Keywords: anomalous coronary, atherosclerosis, coronary artery disease, angiogram, cardiac catheterization
Coronary artery anomaly which is frequently recognized during cardiac catheterization, is not uncommon.1 The most commonly described anomaly is that of the origin of coronary arteries, followed by anomalous course, while the least commonly described anomaly is at the termination.2
Many studies have reported these anomalies to be incidental findings discovered during angiography or autopsy.3 4 5 However, other studies have suggested coronary artery anomalies to be associated with catastrophic outcomes ranging from cardiac arrhythmias6 and myocardial infarction to sudden death.7 Coronary anomalies may also be present in association with other congenital heart diseases.8 The link between anomalous coronary artery and early coronary artery disease is questionable. Previously conducted small studies have provided contradicting evidence. Some suggested no increase in the risk of atherosclerosis,9 10 whereas others have showed a strong association.11 Thus, it remains unclear if the anomalous nature of a coronary artery is associated with development of atherosclerosis. Besides, these anomalies can sometimes cause management difficulties during coronary intervention due to difficulty in engaging the ostium.12
With these conflicting data regarding susceptibility for atherosclerosis in coronary arteries, we investigated whether the coronary artery anomaly predisposes to development of significant coronary artery disease in comparison to normal coronaries.
Methods
Study Design
We reviewed coronary angiographic data from Maimonides Medical Center, Brooklyn, NY between years 2000 and 2007 retrospectively. Angiographic data of patients with at least one anomaly of any major coronaries such as right coronary artery (RCA), left anterior descending artery, or left circumflex artery were included in this study.

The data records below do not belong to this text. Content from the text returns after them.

Plod3 (MGI:MGI:1347008)
Organism: Mus musculus
Type: Gene Ontology causal activity model

Annotated activities:
- Plod3 acts causally upstream of or within collagen metabolic process [PMID 27435297]
- Plod3 acts causally upstream of or within basement membrane assembly [PMID 16467571]
- Plod3 acts causally upstream of or within collagen fibril organization [PMID 16467571]
- Plod3 acts causally upstream of or within intracellular protein localization [PMID 16467571]
- Plod3 acts causally upstream of or within peptidyl-lysine hydroxylation [PMID 27435297]
- Plod3 acts causally upstream of or within vasodilation [PMID 16467571]
- Plod3 acts causally upstream of or within neural tube development [PMID 16467571]
- Plod3 acts causally upstream of or within epidermis morphogenesis [PMID 16467571]
- Plod3 acts causally upstream of or within lung morphogenesis [PMID 16467571]
- Plod3 acts causally upstream of or within endothelial cell morphogenesis [PMID 16467571]
- Plod3 acts causally upstream of or within in utero embryonic development [PMID 16467571]
- Plod3 has procollagen glucosyltransferase activity [PMID 16467571]
- Plod3 has procollagen-lysine 5-dioxygenase activity [PMID 16467571]
Other statements:
- Plod3 (located in Golgi apparatus) [PMID 27435297]
- Plod3 (located in extracellular matrix) [PMID 27435297]
- Plod3 (located in trans-Golgi network) [PMID 27435297]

From among all the patients who underwent cardiac catheterization, those with anomalous coronaries, either of the origin, course, or termination were identified from catheterization reports.
For each patient, the degree of stenosis was extracted from cath report. In patients with multiple angiograms, the most severe degree of stenosis in each coronary artery was selected and recorded. Demographic data of the study population were also obtained, including age, sex, and risk factors such as diabetes mellitus, hypertension, and hyperlipidemia. The Institutional Review Board at Maimonides Medical Center, Brooklyn, NY approved all aspects of the study. The presence of significant coronary artery disease was defined as angiographically documented diameter stenosis of more than 50%. These reports were previously reviewed and confirmed by the interventional cardiologist who performed the procedures. The prevalence of significant coronary artery disease in anomalous coronary arteries was documented and compared with normal coronary arteries in the same patients, thus serving as internal controls.
Statistical Methods
Our data were recorded using Microsoft Office Excel 2010 and analyzed using SPSS version 17. Prevalence of significant coronary artery disease in anomalous coronary arteries was compared with prevalence of significant coronary artery disease in normal coronary arteries in the same patient group, which served as the control group. We used chi-square test to compare the presence of significant coronary artery disease in anomalous coronaries and normal coronaries. A p valve of < 0.05 was accepted as statistically significant.
Results
We included angiographic results from 147 patients who had either one or more of anomalous RCA, left anterior descending artery, or left circumflex artery detected during the study period. Our final analysis included a total of 148 anomalous coronary arteries: 128 (86.5%) were anomalous RCAs, 19 (12.8%) were anomalous left circumflex arteries, and 1 (0.7%) was anomalous left anterior descending artery. There were also 293 nonanomalous coronary arteries from the same patient group, which served as the control group.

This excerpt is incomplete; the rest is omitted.